INSTRUCTIONS FOR THE TASK: Lines from the beginning of the data through the line containing "k79_65_87. MetaNetX MNXR101426." are to be copied exactly, with no other line included.

Collected data:
BEGIN

One subsystem of SRR9222231.asm1 (Gibbons-Lab/2021_microbiome_course_data), a genome-scale metabolic model of an organism or community that the file does not name: 10 reactions and 9 genes.
The model file names no subsystems; reactions are grouped by the subsystem or pathway that their identifiers have in BiGG, VMH, KEGG or MetaCyc.

- H2O + Two linked disacharide pentapeptide and tripeptide murein units (uncrosslinked, middle of chain) → D-Alanine + Two linked disacharide tetrapeptide and tripeptide murein units (uncrosslinked, middle of chain) in the periplasm. Murein D,D-carboxypeptidase (murein5p3p) (periplasm) (EC 3.4.16.4), encoded by k79_53_1 or k79_80_47. MetaNetX MNXR143209.
- 2 Undecaprenyl-diphospho-N-acetylmuramoyl-(N-acetylglucosamine)-L-ala-D-glu-meso-2,6-diaminopimeloyl-D-ala-D-ala [cytosol] → 2 H+ [cytosol] + Two linked disacharide pentapeptide murein units (uncrosslinked, middle of chain) [periplasm] + 2 Undecaprenyl diphosphate [cytosol]. Murein polymerizing transglycosylase, encoded by k79_1_62 or k79_1_66 or k79_63_30 or k79_65_164 or k79_65_87 or (k79_1_66 and k79_63_30) or (k79_1_66 and k79_65_164). MetaNetX MNXR143249.
- Two linked disacharide pentapeptide murein units (uncrosslinked, middle of chain) → D-Alanine + Two disacharide linked murein units, pentapeptide crosslinked tetrapeptide (A2pm->D-ala) (middle of chain) in the periplasm. Murein crosslinking transpeptidase 1A:(A2pm->D-ala) (periplasm), encoded by k79_1_61 or k79_1_62 or k79_48_13 or k79_63_30 or k79_65_164 or k79_65_87. MetaNetX MNXR101426.
- H2O + Two disacharide linked murein units, pentapeptide crosslinked tetrapeptide (A2pm->D-ala) (middle of chain) → D-Alanine + Two disacharide linked murein units, tetrapeptide corsslinked tetrapeptide (A2pm->D-ala) (middle of chain) in the periplasm. Murein D,D-carboxypeptidase (murein5px4p) (periplasm) (EC 3.4.16.4), encoded by k79_53_1 or k79_80_47. MetaNetX MNXR143206.
- Two linked disacharide pentapeptide murein units (uncrosslinked, middle of chain) → D-Alanyl-D-alanine + Two disacharide linked murein units, pentapeptide corsslinked tripeptide (A2pm->A2pm) (middle of chain) in the periplasm. Murein crosslinking transpeptidase 1B:(A2pm->A2pm) (periplasm), encoded by k79_1_62 or k79_48_13 or k79_63_30 or k79_65_164 or k79_65_87. MetaNetX MNXR143204.
- H2O + Two linked disacharide pentapeptide murein units (uncrosslinked, middle of chain) → D-Alanine + Two linked disacharide pentapeptide and tetrapeptide murein units (uncrosslinked, middle of chain) in the periplasm. Murein D,D-carboxypeptidase (murein5p5p) (periplasm) (EC 3.4.16.4), encoded by k79_53_1 or k79_80_47. MetaNetX MNXR101431.
- H2O + Two linked disacharide pentapeptide and tetrapeptide murein units (uncrosslinked, middle of chain) → D-Alanine + Two linked disacharide tetrapeptide murein units (uncrosslinked, middle of chain) in the periplasm. Murein D,D-carboxypeptidase (murein5p4p) (periplasm) (EC 3.4.16.4), encoded by k79_53_1 or k79_80_47. MetaNetX MNXR143208.
- Two linked disacharide pentapeptide murein units (uncrosslinked, middle of chain) [periplasm] + Undecaprenyl-diphospho-N-acetylmuramoyl-(N-acetylglucosamine)-L-ala-D-glu-meso-2,6-diaminopimeloyl-D-ala-D-ala [cytosol] → H+ [cytosol] + Three linked disacharide pentapeptide murein units (uncrosslinked, middle of chain) [periplasm] + Undecaprenyl diphosphate [cytosol]. Murein polymerizing transglycosylase 2 (three linked units), encoded by k79_1_66 or k79_63_30 or k79_65_164 or k79_65_87 or (k79_1_66 and k79_63_30) or (k79_1_66 and k79_65_164). MetaNetX MNXR143250.
- Three linked disacharide pentapeptide murein units (uncrosslinked, middle of chain) → 2 D-Alanine + Three disacharide linked murein units (pentapeptide crosslinked tetrapeptide (A2pm->D-ala) tetrapeptide corsslinked tetrapeptide (A2pm->D-ala)) (middle of chain) in the periplasm. Murein crosslinking transpeptidase 1A:(A2pm->D-ala) (periplasm), encoded by k79_1_61 or k79_1_62 or k79_48_13 or k79_63_30 or k79_65_164 or k79_65_87. MetaNetX MNXR143205.
- H2O + Three disacharide linked murein units (pentapeptide crosslinked tetrapeptide (A2pm->D-ala) tetrapeptide corsslinked tetrapeptide (A2pm->D-ala)) (middle of chain) → D-Alanine + Three disacharide linked murein units (tetrapeptide crosslinked tetrapeptide (A2pm->D-ala) & tetrapeptide corsslinked tetrapeptide (A2pm->D-ala)) (middle of chain) in the periplasm. Murein D,D-carboxypeptidase (murein5px4px4p) (periplasm) (EC 3.4.16.4), encoded by k79_53_1 or k79_80_47. MetaNetX MNXR143207.

Subsystem: Murein Biosynthesis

END

EXERCISE ANSWER:
One subsystem of SRR9222231.asm1 (Gibbons-Lab/2021_microbiome_course_data), a genome-scale metabolic model of an organism or community that the file does not name: 10 reactions and 9 genes.
The model file names no subsystems; reactions are grouped by the subsystem or pathway that their identifiers have in BiGG, VMH, KEGG or MetaCyc.

- H2O + Two linked disacharide pentapeptide and tripeptide murein units (uncrosslinked, middle of chain) → D-Alanine + Two linked disacharide tetrapeptide and tripeptide murein units (uncrosslinked, middle of chain) in the periplasm. Murein D,D-carboxypeptidase (murein5p3p) (periplasm) (EC 3.4.16.4), encoded by k79_53_1 or k79_80_47. MetaNetX MNXR143209.
- 2 Undecaprenyl-diphospho-N-acetylmuramoyl-(N-acetylglucosamine)-L-ala-D-glu-meso-2,6-diaminopimeloyl-D-ala-D-ala [cytosol] → 2 H+ [cytosol] + Two linked disacharide pentapeptide murein units (uncrosslinked, middle of chain) [periplasm] + 2 Undecaprenyl diphosphate [cytosol]. Murein polymerizing transglycosylase, encoded by k79_1_62 or k79_1_66 or k79_63_30 or k79_65_164 or k79_65_87 or (k79_1_66 and k79_63_30) or (k79_1_66 and k79_65_164). MetaNetX MNXR143249.
- Two linked disacharide pentapeptide murein units (uncrosslinked, middle of chain) → D-Alanine + Two disacharide linked murein units, pentapeptide crosslinked tetrapeptide (A2pm->D-ala) (middle of chain) in the periplasm. Murein crosslinking transpeptidase 1A:(A2pm->D-ala) (periplasm), encoded by k79_1_61 or k79_1_62 or k79_48_13 or k79_63_30 or k79_65_164 or k79_65_87. MetaNetX MNXR101426.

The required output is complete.